AIM OF THE EXERCISE →
For the word "From", find each line in the entries where it occurs and copy that line.

RECORDS SUPPLIED →
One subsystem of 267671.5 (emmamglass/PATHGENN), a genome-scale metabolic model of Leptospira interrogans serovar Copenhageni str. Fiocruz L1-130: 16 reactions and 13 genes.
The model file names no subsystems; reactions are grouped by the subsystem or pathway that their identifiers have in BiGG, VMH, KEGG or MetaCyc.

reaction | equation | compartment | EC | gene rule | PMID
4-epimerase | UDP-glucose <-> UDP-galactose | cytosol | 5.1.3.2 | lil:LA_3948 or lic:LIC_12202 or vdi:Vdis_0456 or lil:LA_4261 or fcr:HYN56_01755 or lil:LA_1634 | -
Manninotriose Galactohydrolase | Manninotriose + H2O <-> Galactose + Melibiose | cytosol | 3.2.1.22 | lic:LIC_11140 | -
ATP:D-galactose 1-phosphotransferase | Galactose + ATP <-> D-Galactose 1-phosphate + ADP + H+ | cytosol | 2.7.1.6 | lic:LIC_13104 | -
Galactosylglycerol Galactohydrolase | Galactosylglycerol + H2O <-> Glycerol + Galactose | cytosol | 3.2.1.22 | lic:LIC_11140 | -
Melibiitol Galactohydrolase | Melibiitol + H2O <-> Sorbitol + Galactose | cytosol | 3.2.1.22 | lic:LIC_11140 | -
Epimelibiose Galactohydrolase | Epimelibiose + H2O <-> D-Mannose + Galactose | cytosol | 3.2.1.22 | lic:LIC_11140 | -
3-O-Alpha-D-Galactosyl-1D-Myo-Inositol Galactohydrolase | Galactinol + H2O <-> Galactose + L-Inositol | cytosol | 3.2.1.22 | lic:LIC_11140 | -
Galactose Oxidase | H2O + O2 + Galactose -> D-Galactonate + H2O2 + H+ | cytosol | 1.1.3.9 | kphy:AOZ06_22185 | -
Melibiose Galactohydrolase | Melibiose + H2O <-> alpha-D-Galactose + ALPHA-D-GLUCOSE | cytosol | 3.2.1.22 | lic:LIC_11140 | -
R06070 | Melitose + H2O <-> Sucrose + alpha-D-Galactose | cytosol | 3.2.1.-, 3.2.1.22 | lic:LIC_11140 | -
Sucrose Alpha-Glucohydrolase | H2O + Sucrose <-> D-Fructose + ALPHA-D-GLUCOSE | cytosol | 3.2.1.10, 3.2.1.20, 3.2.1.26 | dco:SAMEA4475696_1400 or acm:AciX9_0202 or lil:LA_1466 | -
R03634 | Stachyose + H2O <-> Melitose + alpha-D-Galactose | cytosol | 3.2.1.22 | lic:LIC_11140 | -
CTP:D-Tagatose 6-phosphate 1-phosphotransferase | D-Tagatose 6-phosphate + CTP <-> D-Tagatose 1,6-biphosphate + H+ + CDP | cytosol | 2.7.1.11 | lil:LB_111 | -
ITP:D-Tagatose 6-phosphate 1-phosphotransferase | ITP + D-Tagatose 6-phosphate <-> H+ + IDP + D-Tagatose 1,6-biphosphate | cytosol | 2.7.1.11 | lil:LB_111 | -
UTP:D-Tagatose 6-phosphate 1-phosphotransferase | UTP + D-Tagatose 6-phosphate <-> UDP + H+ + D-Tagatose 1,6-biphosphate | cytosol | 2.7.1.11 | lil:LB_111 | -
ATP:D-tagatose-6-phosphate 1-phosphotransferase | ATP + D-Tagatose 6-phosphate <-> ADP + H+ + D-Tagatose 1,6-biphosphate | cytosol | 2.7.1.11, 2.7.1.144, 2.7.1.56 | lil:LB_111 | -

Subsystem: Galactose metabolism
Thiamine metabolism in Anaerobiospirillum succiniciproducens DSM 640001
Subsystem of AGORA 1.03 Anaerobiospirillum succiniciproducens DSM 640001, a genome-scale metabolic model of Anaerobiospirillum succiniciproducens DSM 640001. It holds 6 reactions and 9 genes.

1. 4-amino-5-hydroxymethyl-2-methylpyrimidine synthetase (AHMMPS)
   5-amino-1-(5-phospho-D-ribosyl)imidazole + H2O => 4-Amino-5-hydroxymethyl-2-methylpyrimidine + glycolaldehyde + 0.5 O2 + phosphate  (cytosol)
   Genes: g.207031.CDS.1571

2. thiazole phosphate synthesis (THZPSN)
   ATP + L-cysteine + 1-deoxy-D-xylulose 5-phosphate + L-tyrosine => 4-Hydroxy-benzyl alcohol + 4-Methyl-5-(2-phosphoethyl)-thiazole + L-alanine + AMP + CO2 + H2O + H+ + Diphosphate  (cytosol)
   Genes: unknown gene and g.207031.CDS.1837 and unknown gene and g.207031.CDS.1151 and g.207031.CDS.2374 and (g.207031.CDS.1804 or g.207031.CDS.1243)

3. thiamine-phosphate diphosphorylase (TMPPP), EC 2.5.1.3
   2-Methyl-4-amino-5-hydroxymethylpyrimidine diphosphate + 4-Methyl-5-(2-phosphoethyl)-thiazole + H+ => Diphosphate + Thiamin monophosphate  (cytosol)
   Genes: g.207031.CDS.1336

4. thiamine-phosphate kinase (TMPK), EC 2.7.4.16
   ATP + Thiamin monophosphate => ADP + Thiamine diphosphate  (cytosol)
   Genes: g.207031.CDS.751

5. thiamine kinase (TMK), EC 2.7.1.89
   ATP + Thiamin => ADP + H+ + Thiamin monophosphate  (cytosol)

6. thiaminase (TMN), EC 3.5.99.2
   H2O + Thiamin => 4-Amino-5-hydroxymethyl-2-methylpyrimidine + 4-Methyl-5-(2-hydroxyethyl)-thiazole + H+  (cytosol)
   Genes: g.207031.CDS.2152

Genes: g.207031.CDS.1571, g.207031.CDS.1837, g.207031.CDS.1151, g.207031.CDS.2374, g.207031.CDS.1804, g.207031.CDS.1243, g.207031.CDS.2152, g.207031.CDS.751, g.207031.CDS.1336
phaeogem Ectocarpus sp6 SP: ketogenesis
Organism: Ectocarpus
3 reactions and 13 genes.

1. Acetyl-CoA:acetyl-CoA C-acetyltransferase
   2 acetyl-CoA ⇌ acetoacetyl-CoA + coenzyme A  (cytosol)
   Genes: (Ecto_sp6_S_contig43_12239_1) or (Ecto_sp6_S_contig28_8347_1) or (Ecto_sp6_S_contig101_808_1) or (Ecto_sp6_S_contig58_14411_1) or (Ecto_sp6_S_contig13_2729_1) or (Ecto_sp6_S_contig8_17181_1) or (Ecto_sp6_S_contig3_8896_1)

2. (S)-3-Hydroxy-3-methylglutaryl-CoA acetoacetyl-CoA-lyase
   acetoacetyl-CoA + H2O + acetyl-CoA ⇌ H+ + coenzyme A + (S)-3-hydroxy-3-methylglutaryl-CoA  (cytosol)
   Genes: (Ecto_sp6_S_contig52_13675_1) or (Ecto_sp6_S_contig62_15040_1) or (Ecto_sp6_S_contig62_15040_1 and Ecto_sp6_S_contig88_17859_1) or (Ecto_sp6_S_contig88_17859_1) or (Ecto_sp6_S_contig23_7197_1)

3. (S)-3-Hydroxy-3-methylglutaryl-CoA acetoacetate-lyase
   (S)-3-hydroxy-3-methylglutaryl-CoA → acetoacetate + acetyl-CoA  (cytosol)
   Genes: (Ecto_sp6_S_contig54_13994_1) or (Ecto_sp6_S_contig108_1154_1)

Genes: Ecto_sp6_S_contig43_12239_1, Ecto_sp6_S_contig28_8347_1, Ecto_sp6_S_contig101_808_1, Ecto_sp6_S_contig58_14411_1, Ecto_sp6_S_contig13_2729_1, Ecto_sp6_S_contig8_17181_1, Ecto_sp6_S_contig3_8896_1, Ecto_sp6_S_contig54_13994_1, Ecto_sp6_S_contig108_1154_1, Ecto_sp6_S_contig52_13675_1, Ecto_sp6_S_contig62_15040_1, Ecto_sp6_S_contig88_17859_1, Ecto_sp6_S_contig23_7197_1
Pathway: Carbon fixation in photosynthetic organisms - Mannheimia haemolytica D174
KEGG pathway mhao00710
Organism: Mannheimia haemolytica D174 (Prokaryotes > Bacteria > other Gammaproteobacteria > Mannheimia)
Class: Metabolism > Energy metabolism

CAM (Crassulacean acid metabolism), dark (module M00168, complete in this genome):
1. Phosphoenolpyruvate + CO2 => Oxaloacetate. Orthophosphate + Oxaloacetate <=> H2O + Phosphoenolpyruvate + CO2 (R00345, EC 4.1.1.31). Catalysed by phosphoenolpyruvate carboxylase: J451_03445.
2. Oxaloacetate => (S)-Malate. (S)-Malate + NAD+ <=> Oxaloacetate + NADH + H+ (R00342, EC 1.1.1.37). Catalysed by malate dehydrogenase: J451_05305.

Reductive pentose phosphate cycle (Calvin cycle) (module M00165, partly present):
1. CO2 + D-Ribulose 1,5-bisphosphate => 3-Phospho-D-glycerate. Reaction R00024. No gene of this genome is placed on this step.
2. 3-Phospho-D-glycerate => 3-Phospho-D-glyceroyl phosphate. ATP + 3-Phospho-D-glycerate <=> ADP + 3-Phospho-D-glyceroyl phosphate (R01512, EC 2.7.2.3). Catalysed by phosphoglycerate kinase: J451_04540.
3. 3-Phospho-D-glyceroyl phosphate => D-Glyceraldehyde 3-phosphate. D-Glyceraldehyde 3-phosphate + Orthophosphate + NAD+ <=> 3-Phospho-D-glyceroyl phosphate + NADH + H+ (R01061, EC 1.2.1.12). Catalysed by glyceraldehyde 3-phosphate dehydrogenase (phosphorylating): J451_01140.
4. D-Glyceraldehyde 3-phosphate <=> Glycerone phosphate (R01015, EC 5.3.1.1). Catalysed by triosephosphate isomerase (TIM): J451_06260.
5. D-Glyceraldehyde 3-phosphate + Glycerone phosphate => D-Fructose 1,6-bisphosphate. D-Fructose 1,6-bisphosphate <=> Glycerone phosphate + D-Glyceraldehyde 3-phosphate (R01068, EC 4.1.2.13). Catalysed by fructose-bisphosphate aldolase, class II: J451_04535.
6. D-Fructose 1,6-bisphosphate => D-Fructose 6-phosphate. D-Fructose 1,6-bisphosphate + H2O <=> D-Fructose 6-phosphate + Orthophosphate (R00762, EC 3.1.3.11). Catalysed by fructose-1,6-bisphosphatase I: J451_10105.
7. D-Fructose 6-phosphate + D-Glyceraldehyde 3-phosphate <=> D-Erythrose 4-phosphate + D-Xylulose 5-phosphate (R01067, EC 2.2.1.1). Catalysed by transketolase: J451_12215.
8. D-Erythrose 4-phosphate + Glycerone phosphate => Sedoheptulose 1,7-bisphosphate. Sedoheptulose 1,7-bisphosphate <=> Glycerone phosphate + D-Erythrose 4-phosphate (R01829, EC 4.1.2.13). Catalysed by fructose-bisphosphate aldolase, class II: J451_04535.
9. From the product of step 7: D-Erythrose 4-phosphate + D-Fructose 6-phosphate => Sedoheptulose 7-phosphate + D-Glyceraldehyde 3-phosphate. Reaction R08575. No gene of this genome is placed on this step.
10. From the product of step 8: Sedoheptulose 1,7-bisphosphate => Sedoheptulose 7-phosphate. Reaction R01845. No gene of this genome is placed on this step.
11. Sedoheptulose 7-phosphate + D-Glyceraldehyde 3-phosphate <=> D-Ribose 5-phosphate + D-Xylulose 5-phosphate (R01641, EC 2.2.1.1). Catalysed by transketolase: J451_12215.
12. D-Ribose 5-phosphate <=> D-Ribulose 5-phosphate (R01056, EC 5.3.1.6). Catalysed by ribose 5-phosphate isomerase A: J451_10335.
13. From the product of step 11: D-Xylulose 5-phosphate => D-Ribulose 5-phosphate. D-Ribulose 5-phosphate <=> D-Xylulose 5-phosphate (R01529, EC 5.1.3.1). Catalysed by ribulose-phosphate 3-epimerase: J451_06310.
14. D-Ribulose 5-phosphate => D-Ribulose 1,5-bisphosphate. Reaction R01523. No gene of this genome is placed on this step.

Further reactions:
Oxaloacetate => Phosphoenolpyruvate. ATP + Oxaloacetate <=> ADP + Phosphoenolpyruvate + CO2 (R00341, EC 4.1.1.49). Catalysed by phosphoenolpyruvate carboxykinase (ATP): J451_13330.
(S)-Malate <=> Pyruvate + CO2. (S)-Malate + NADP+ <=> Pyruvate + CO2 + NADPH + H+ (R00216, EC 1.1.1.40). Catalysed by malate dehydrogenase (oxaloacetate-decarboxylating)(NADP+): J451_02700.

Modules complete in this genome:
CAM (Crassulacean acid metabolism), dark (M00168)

ANSWER TO THE PROBLEM →
9. From the product of step 7: D-Erythrose 4-phosphate + D-Fructose 6-phosphate => Sedoheptulose 7-phosphate + D-Glyceraldehyde 3-phosphate. Reaction R08575. No gene of this genome is placed on this step.
10. From the product of step 8: Sedoheptulose 1,7-bisphosphate => Sedoheptulose 7-phosphate. Reaction R01845. No gene of this genome is placed on this step.
13. From the product of step 11: D-Xylulose 5-phosphate => D-Ribulose 5-phosphate. D-Ribulose 5-phosphate <=> D-Xylulose 5-phosphate (R01529, EC 5.1.3.1). Catalysed by ribulose-phosphate 3-epimerase: J451_06310.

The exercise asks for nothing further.